[Data below]
################
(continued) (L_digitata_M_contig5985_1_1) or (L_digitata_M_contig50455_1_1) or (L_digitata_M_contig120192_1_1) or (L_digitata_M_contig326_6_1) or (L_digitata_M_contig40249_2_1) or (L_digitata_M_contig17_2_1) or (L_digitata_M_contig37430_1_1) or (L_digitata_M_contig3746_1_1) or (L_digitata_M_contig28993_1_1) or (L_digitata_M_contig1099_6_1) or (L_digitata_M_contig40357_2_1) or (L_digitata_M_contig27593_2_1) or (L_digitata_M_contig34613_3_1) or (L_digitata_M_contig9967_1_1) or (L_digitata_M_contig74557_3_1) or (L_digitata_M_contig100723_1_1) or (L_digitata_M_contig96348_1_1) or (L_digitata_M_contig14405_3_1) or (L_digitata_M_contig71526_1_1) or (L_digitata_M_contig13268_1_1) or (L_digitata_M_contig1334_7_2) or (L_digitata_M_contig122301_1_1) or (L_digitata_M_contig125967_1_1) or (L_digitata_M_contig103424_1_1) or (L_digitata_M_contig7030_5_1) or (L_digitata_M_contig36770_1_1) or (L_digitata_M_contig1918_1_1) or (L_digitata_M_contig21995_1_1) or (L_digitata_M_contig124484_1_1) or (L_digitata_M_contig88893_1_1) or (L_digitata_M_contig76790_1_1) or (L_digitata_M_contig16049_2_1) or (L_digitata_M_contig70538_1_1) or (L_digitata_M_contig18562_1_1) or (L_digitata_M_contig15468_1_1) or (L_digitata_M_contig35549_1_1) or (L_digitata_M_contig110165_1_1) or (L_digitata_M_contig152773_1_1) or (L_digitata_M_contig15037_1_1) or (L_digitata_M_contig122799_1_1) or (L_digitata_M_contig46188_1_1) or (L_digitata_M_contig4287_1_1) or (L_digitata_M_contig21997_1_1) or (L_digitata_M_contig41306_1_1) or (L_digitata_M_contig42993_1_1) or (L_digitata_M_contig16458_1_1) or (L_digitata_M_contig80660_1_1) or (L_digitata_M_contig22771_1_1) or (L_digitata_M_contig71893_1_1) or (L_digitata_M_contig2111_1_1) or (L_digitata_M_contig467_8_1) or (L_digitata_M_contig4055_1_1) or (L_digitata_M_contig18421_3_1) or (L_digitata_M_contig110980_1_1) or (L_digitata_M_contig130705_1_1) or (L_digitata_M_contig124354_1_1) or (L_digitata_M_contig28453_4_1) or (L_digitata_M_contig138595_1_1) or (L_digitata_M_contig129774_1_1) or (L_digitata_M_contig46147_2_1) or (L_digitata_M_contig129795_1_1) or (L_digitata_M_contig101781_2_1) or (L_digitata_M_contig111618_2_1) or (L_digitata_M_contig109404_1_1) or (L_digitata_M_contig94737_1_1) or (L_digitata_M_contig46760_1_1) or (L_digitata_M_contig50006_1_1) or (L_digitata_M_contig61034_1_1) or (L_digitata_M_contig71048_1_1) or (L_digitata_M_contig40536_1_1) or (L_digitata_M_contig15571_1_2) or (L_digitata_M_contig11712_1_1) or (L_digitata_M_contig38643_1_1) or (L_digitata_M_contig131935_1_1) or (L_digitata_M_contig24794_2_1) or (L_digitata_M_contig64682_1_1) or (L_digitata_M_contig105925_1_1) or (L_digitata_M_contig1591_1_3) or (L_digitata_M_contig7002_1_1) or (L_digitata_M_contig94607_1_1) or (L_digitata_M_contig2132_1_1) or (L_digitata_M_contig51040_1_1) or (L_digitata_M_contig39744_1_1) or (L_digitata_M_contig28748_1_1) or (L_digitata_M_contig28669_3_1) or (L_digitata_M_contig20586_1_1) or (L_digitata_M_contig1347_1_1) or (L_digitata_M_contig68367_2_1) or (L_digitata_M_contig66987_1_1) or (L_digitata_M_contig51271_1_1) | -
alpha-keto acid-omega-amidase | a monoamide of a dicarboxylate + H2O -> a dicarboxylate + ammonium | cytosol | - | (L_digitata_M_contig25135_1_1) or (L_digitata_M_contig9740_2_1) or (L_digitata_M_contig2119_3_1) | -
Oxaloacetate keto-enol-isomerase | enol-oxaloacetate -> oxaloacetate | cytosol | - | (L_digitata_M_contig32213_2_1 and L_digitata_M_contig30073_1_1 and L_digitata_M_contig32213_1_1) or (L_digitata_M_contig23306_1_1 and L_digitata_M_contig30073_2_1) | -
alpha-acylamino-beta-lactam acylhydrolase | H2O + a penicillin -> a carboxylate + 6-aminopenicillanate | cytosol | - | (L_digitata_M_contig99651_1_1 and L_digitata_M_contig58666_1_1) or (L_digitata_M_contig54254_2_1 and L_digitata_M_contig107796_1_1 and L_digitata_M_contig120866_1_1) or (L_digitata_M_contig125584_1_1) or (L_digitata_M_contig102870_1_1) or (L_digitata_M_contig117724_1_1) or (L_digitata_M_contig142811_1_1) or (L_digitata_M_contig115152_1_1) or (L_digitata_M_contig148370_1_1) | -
################
[What the task asks]
Print exactly the lines above from the one with "alpha-keto acid-omega-amidase |" to the one with "Oxaloacetate keto-enol-isomerase |", including both.

[Task result]
alpha-keto acid-omega-amidase | a monoamide of a dicarboxylate + H2O -> a dicarboxylate + ammonium | cytosol | - | (L_digitata_M_contig25135_1_1) or (L_digitata_M_contig9740_2_1) or (L_digitata_M_contig2119_3_1) | -
Oxaloacetate keto-enol-isomerase | enol-oxaloacetate -> oxaloacetate | cytosol | - | (L_digitata_M_contig32213_2_1 and L_digitata_M_contig30073_1_1 and L_digitata_M_contig32213_1_1) or (L_digitata_M_contig23306_1_1 and L_digitata_M_contig30073_2_1) | -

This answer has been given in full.